Attracting and retaining high quality driving associates remains a significant industry challenge. The current shortage of qualified driving associates has been and will continue to be a headwind for adding additional capacity. Our driver development and training programs remain a primary focus area for our management team.
Our tractor fleet remains one of the most modern fleets in the industry with an average age of 1.7 years. The used equipment market softened during the quarter and resulted in gain on sale of revenue equipment in the third quarter of 2015 of $2.3 million, compared to $4.3 million in the third quarter of 2014.
During the third quarter of 2015 we purchased 564,016 shares of our common stock for $15.0 million. We currently have approximately 5.8 million shares available under our stock repurchase authorization. Over the last twelve months ended September 30, 2015 we have returned $65.3 million to our shareholders in the form of quarterly dividends and stock repurchases. We ended the quarter with $12.7 million of cash, $120.0 million of long term debt, and $712.6 million of shareholders' equity. For the first nine months of the year our net capital expenditures were $108.9 million, while our cash flow from operations was $156.6 million.
The company will hold a conference call on October 21, 2015, at 4:30 PM EDT, to further discuss its results of operations for the quarter ended September 30, 2015. The dial in number for this conference call is 1-855-733-9163. Slides to accompany this call will be posted on the company’s website and will be available to download prior to the scheduled conference time.
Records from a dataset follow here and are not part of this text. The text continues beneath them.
Latilactobacillus_curvatus_ELA214002_testmultiplegenomes (TheMEMOLab/SalmonMicrobialGenomeAtlas_SMGA): Fatty acid synthesis
Organism: Latilactobacillus curvatus
6 reactions and 1 gene.

reaction | equation | compartment | EC | gene rule | PMID
acyl-[acyl-carrier-protein] synthetase (n-C14:0) | acyl carrier protein + ATP + tetradecanoate (n-C14:0) => AMP + Myristoyl-ACP (n-C14:0ACP) + Diphosphate | cytosol | 6.2.1.20 | - | -
acyl-[acyl-carrier-protein] synthetase  (n-C14:1) | acyl carrier protein + ATP + tetradecenoate (n-C14:1) => AMP + Diphosphate + cis-tetradec-7-enoyl-[acyl-carrier protein] (n-C14:1) | cytosol | 6.2.1.20 | Latilactobacillus_curvatus_ELA214002__testmultiplegenomes.RAST.CDS.497 | -
acyl-[acyl-carrier-protein] synthetase  (n-C16:1) | acyl carrier protein + ATP + Hexadecenoate (n-C16:1) => AMP + cis-hexadec-9-enoyl-[acyl-carrier protein] (n-C16:1) + Diphosphate | cytosol | - | Latilactobacillus_curvatus_ELA214002__testmultiplegenomes.RAST.CDS.497 | -
acyl-[acyl-carrier-protein] synthetase  (n-C12:0) | acyl carrier protein + ATP + laurate => AMP + Dodecanoyl-ACP (n-C12:0ACP) + Diphosphate | cytosol | 6.2.1. | Latilactobacillus_curvatus_ELA214002__testmultiplegenomes.RAST.CDS.497 | -
3-hydroxy-myristoyl-ACP synthesis | Dodecanoyl-ACP (n-C12:0ACP) + 2 H+ + Malonyl-[acyl-carrier protein] + NADPH => (R)-3-Hydroxytetradecanoyl-[acyl-carrier protein] + acyl carrier protein + CO2 + NADP+ | cytosol | - | - | -
acyl-[acyl-carrier-protein] synthetase  (n-C10:0) | acyl carrier protein + ATP + Decanoate (n-C10:0) => AMP + Decanoyl-ACP (n-C10:0ACP) + Diphosphate | cytosol | 6.2.1.20 | Latilactobacillus_curvatus_ELA214002__testmultiplegenomes.RAST.CDS.497 | -
One subsystem of filtered-Reactions.tbl (DriesClose/Validation-PaRMMoSaHN), a genome-scale metabolic model of an organism or community that the file does not name: 4 reactions and 5 genes.

1. Ethanol:NADP+ oxidoreductase, EC 1.1.1.2
   NADP + Ethanol ⇌ H+ + NADPH + Acetaldehyde  (cytosol)
   Genes: KDHFCO_12640

2. Glycerol:NADP+ oxidoreductase, EC 1.1.1.21, 1.1.1.139
   NADP + Glycerol ⇌ H+ + NADPH + D-Glyceraldehyde  (cytosol)
   Genes: KDHFCO_01455 or KDHFCO_01865 or KDHFCO_06540 or KDHFCO_10675 or KDHFCO_12640

3. indole-3-ethanol:NADP+ oxidoreductase, EC 1.1.1.2
   NADP + Tryptophol ⇌ H+ + NADPH + Indoleacetaldehyde  (cytosol)
   Genes: KDHFCO_12640

4. 6-Hydroxyhexanoate:NADP+ oxidoreductase, EC 1.1.1.2
   NADP + 6-Hydroxyhexanoate ⇌ H+ + NADPH + 6-Oxohexanoate  (cytosol)
   Genes: KDHFCO_12640

Subsystem: erythritol biosynthesis I
Model Exported from COBRA Toolbox (ashi198/GSMM_internship): Teichoic acid biosynthesis
Organism: an organism or community that the file does not name
15 reactions and 14 genes.

- H2O + di-trans,poly-cis-Undecaprenyl diphosphate → Orthophosphate + di-trans,poly-cis-Undecaprenyl phosphate in the unknownCompartment1. undecaprenyl-diphosphate phosphohydrolase, encoded by WP_004735967.1 or WP_102298553.1. Included by getKEGGModelForOrganism (using HMMs)
- di-trans,poly-cis-Undecaprenyl phosphate + UDP-N-acetyl-D-glucosamine → UDP (G10619) + beta-GlcNAc-P-undecaprenol in the unknownCompartment1. R12808, encoded by WP_102295771.1. Included by getKEGGModelForOrganism (using HMMs)
- di-trans,poly-cis-Undecaprenyl phosphate + UDP-D-galactose → UDP (G10619) + Und-P-Gal in the unknownCompartment1. R12814, encoded by WP_102295771.1. Included by getKEGGModelForOrganism (using HMMs)
- di-trans,poly-cis-Undecaprenyl phosphate + UDP-AATGal → UMP + G13195 in the unknownCompartment1. R12816, encoded by WP_102298787.1 or WP_102296281.1. Included by getKEGGModelForOrganism (using HMMs)
- di-trans,poly-cis-Undecaprenyl phosphate + UDP-N-acetyl-D-glucosamine → UMP + N-Acetyl-alpha-D-glucosaminyl-diphospho-ditrans,octacis-undecaprenol in the unknownCompartment1. R12859, encoded by WP_102296389.1. Included by getKEGGModelForOrganism (using HMMs)
- UDP-N-acetyl-alpha-D-glucosamine ⇌ H2O + UDP-2-acetamido-4-dehydro-2,6-dideoxyglucose in the unknownCompartment1. UDP-N-acetyl-alpha-D-glucosamine hydro-lyase, encoded by WP_102295319.1 or WP_102295345.1. Included by getKEGGModelForOrganism (using HMMs)
- ATP + D-Alanine + G13185 → Diphosphate + AMP + G13186 in the unknownCompartment1. R12812, encoded by WP_102298739.1. Included by getKEGGModelForOrganism (using HMMs)
- UDP-N-acetyl-D-galactosamine (G10611) + G13197 → UDP (G10619) + G13198 in the unknownCompartment1. R12819, encoded by WP_102295298.1. Included by getKEGGModelForOrganism (using HMMs)
- ATP + D-Alanine + alpha-Glycosylated WTA → Diphosphate + AMP + G13180 in the unknownCompartment1. R12863, encoded by WP_102298739.1. Included by getKEGGModelForOrganism (using HMMs)
- ATP + D-Alanine + beta-Glycosylated WTA → Diphosphate + AMP + G13171 in the unknownCompartment1. R12867, encoded by WP_102298739.1. Included by getKEGGModelForOrganism (using HMMs)
- ATP + D-Alanine + alpha-O-GlcNAcylated WTA → Diphosphate + AMP + G13175 in the unknownCompartment1. R12871, encoded by WP_102298739.1. Included by getKEGGModelForOrganism (using HMMs)
- ATP + D-Alanine + beta-O-GlcNAcylated WTA → Diphosphate + AMP + G13177 in the unknownCompartment1. R12873, encoded by WP_102298739.1. Included by getKEGGModelForOrganism (using HMMs)
- ATP + D-Alanine + G13178 → Diphosphate + AMP + G13179 in the unknownCompartment1. R12875, encoded by WP_102298739.1. Included by getKEGGModelForOrganism (using HMMs)
- 1,2-Diacyl-sn-glycerol + UDP-D-glucose → UDP (G10619) + alpha-Glc-DAG in the unknownCompartment1. R12902, encoded by WP_102364505.1 or WP_102299399.1 or WP_102296882.1 or WP_102336719.1. Included by getKEGGModelForOrganism (using HMMs)
- ATP + D-Alanine + G13192 → Diphosphate + AMP + G13193 in the unknownCompartment1. R12904, encoded by WP_102298739.1. Included by getKEGGModelForOrganism (using HMMs)

Genes: WP_004735967.1, WP_102298553.1, WP_102295319.1, WP_102295345.1, WP_102295771.1, WP_102298739.1, WP_102298787.1, WP_102296281.1, WP_102295298.1, WP_102296389.1, WP_102364505.1, WP_102299399.1, WP_102296882.1, WP_102336719.1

To view the presentation, please visit http://investor.knighttrans.com/events, “Third Quarter 2015 Conference Call Presentation.”
Adjusted operating income, adjusted operating ratio, adjusted net income attributable to Knight, and adjusted earnings per diluted share (EPS) are non-GAAP financial measures and are not intended to replace financial measures calculated in accordance with GAAP. These non-GAAP financial measures supplement our GAAP results in evaluating certain parts of our business. We believe that using these measures affords a more consistent basis for comparing our results of operations from period to period. The information required by Item 10(e) of Regulation S-K under the Securities Act of 1933 and the Securities Exchange Act of 1934 and Regulation G under the Securities Exchange Act of 1934, including a reconciliation to their most directly comparable financial measures calculated in accordance with GAAP, is included in the tables at the end of this press release.
Knight Transportation, Inc. is a provider of multiple truckload transportation and logistics services using a nationwide network of business units and service centers in the U.S. to serve customers throughout North America. In addition to operating one of the country’s largest tractor fleets, Knight also contracts with third-party equipment providers to provide a broad range of truckload services to its customers while creating quality driving jobs for our driving associates and successful business opportunities for independent contractors.